Data excerpts:

┌────────

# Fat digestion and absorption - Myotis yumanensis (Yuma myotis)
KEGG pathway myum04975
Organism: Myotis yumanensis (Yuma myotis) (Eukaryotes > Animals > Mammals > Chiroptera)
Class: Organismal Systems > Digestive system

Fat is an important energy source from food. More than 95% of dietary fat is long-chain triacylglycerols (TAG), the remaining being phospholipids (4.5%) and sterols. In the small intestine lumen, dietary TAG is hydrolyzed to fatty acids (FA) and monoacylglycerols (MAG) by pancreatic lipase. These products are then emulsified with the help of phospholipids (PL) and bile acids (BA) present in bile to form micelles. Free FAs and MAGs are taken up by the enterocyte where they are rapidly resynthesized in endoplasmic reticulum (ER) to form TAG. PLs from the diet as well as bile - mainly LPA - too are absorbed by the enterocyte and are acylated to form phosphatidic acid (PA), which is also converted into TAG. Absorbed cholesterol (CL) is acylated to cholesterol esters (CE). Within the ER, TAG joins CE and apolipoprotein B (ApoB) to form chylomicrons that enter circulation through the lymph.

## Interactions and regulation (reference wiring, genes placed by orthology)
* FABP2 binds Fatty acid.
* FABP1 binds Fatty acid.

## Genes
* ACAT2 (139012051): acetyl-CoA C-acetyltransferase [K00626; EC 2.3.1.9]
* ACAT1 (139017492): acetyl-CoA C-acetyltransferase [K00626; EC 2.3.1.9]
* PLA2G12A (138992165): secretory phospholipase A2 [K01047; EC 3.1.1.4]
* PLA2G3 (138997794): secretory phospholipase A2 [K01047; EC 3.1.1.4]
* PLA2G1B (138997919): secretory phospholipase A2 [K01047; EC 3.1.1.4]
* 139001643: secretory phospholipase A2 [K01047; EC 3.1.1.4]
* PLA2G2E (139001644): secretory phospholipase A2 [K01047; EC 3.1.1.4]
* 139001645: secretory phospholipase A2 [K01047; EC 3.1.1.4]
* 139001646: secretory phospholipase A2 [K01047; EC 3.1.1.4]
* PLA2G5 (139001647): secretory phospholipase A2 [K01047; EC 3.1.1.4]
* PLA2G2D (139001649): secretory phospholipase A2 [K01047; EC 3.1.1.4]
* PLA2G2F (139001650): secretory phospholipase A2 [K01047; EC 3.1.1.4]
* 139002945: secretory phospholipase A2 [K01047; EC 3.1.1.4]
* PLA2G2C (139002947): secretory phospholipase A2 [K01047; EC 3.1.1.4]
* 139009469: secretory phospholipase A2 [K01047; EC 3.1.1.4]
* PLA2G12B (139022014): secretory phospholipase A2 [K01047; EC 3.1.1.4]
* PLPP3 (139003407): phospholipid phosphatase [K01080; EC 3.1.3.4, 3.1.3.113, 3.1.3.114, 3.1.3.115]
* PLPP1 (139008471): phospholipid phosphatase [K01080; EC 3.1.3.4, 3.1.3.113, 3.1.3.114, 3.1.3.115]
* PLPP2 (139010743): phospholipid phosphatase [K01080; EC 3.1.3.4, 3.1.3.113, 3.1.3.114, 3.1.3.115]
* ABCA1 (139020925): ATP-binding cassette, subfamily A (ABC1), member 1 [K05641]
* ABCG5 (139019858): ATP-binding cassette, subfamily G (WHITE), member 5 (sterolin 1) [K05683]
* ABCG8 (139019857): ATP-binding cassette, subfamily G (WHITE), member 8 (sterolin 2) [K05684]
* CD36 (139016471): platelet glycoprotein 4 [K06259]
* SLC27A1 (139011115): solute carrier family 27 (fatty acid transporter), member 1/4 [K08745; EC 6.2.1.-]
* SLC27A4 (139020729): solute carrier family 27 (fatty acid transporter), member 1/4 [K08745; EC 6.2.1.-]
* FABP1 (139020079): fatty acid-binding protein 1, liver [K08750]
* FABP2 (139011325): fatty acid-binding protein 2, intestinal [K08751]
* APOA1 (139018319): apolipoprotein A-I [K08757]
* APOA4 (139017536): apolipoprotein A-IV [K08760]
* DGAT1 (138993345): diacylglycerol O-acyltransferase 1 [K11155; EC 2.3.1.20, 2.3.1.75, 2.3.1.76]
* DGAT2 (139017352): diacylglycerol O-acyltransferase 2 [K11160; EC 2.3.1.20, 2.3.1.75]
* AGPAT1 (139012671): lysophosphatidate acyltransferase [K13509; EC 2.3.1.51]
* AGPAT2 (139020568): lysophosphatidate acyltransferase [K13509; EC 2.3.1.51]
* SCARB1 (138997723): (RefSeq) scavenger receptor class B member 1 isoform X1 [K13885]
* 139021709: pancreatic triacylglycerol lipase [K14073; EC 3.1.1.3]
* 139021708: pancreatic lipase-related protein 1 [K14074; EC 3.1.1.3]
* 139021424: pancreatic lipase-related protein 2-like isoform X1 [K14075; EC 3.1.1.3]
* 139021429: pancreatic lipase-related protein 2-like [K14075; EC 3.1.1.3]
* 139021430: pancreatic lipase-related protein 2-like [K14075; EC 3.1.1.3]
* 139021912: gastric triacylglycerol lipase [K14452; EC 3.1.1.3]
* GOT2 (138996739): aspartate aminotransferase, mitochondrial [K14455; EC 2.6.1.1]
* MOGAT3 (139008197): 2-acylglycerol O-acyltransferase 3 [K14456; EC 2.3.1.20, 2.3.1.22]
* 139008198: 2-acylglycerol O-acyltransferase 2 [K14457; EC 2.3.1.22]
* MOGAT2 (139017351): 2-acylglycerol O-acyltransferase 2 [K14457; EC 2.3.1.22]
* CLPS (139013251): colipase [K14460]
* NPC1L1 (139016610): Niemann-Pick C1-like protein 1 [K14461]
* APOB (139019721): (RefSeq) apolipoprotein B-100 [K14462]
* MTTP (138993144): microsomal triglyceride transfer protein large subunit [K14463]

└────────

PROBLEM DETAILS:
Set every record down word for word, omitting none.

SOLUTION FOR THIS TASK:
# Fat digestion and absorption - Myotis yumanensis (Yuma myotis)
KEGG pathway myum04975
Organism: Myotis yumanensis (Yuma myotis) (Eukaryotes > Animals > Mammals > Chiroptera)
Class: Organismal Systems > Digestive system

Fat is an important energy source from food. More than 95% of dietary fat is long-chain triacylglycerols (TAG), the remaining being phospholipids (4.5%) and sterols. In the small intestine lumen, dietary TAG is hydrolyzed to fatty acids (FA) and monoacylglycerols (MAG) by pancreatic lipase. These products are then emulsified with the help of phospholipids (PL) and bile acids (BA) present in bile to form micelles. Free FAs and MAGs are taken up by the enterocyte where they are rapidly resynthesized in endoplasmic reticulum (ER) to form TAG. PLs from the diet as well as bile - mainly LPA - too are absorbed by the enterocyte and are acylated to form phosphatidic acid (PA), which is also converted into TAG. Absorbed cholesterol (CL) is acylated to cholesterol esters (CE). Within the ER, TAG joins CE and apolipoprotein B (ApoB) to form chylomicrons that enter circulation through the lymph.

## Interactions and regulation (reference wiring, genes placed by orthology)
* FABP2 binds Fatty acid.
* FABP1 binds Fatty acid.

## Genes
* ACAT2 (139012051): acetyl-CoA C-acetyltransferase [K00626; EC 2.3.1.9]
* ACAT1 (139017492): acetyl-CoA C-acetyltransferase [K00626; EC 2.3.1.9]
* PLA2G12A (138992165): secretory phospholipase A2 [K01047; EC 3.1.1.4]
* PLA2G3 (138997794): secretory phospholipase A2 [K01047; EC 3.1.1.4]
* PLA2G1B (138997919): secretory phospholipase A2 [K01047; EC 3.1.1.4]
* 139001643: secretory phospholipase A2 [K01047; EC 3.1.1.4]
* PLA2G2E (139001644): secretory phospholipase A2 [K01047; EC 3.1.1.4]
* 139001645: secretory phospholipase A2 [K01047; EC 3.1.1.4]
* 139001646: secretory phospholipase A2 [K01047; EC 3.1.1.4]
* PLA2G5 (139001647): secretory phospholipase A2 [K01047; EC 3.1.1.4]
* PLA2G2D (139001649): secretory phospholipase A2 [K01047; EC 3.1.1.4]
* PLA2G2F (139001650): secretory phospholipase A2 [K01047; EC 3.1.1.4]
* 139002945: secretory phospholipase A2 [K01047; EC 3.1.1.4]
* PLA2G2C (139002947): secretory phospholipase A2 [K01047; EC 3.1.1.4]
* 139009469: secretory phospholipase A2 [K01047; EC 3.1.1.4]
* PLA2G12B (139022014): secretory phospholipase A2 [K01047; EC 3.1.1.4]
* PLPP3 (139003407): phospholipid phosphatase [K01080; EC 3.1.3.4, 3.1.3.113, 3.1.3.114, 3.1.3.115]
* PLPP1 (139008471): phospholipid phosphatase [K01080; EC 3.1.3.4, 3.1.3.113, 3.1.3.114, 3.1.3.115]
* PLPP2 (139010743): phospholipid phosphatase [K01080; EC 3.1.3.4, 3.1.3.113, 3.1.3.114, 3.1.3.115]
* ABCA1 (139020925): ATP-binding cassette, subfamily A (ABC1), member 1 [K05641]
* ABCG5 (139019858): ATP-binding cassette, subfamily G (WHITE), member 5 (sterolin 1) [K05683]
* ABCG8 (139019857): ATP-binding cassette, subfamily G (WHITE), member 8 (sterolin 2) [K05684]
* CD36 (139016471): platelet glycoprotein 4 [K06259]
* SLC27A1 (139011115): solute carrier family 27 (fatty acid transporter), member 1/4 [K08745; EC 6.2.1.-]
* SLC27A4 (139020729): solute carrier family 27 (fatty acid transporter), member 1/4 [K08745; EC 6.2.1.-]
* FABP1 (139020079): fatty acid-binding protein 1, liver [K08750]
* FABP2 (139011325): fatty acid-binding protein 2, intestinal [K08751]
* APOA1 (139018319): apolipoprotein A-I [K08757]
* APOA4 (139017536): apolipoprotein A-IV [K08760]
* DGAT1 (138993345): diacylglycerol O-acyltransferase 1 [K11155; EC 2.3.1.20, 2.3.1.75, 2.3.1.76]
* DGAT2 (139017352): diacylglycerol O-acyltransferase 2 [K11160; EC 2.3.1.20, 2.3.1.75]
* AGPAT1 (139012671): lysophosphatidate acyltransferase [K13509; EC 2.3.1.51]
* AGPAT2 (139020568): lysophosphatidate acyltransferase [K13509; EC 2.3.1.51]
* SCARB1 (138997723): (RefSeq) scavenger receptor class B member 1 isoform X1 [K13885]
* 139021709: pancreatic triacylglycerol lipase [K14073; EC 3.1.1.3]
* 139021708: pancreatic lipase-related protein 1 [K14074; EC 3.1.1.3]
* 139021424: pancreatic lipase-related protein 2-like isoform X1 [K14075; EC 3.1.1.3]
* 139021429: pancreatic lipase-related protein 2-like [K14075; EC 3.1.1.3]
* 139021430: pancreatic lipase-related protein 2-like [K14075; EC 3.1.1.3]
* 139021912: gastric triacylglycerol lipase [K14452; EC 3.1.1.3]
* GOT2 (138996739): aspartate aminotransferase, mitochondrial [K14455; EC 2.6.1.1]
* MOGAT3 (139008197): 2-acylglycerol O-acyltransferase 3 [K14456; EC 2.3.1.20, 2.3.1.22]
* 139008198: 2-acylglycerol O-acyltransferase 2 [K14457; EC 2.3.1.22]
* MOGAT2 (139017351): 2-acylglycerol O-acyltransferase 2 [K14457; EC 2.3.1.22]
* CLPS (139013251): colipase [K14460]
* NPC1L1 (139016610): Niemann-Pick C1-like protein 1 [K14461]
* APOB (139019721): (RefSeq) apolipoprotein B-100 [K14462]
* MTTP (138993144): microsomal triglyceride transfer protein large subunit [K14463]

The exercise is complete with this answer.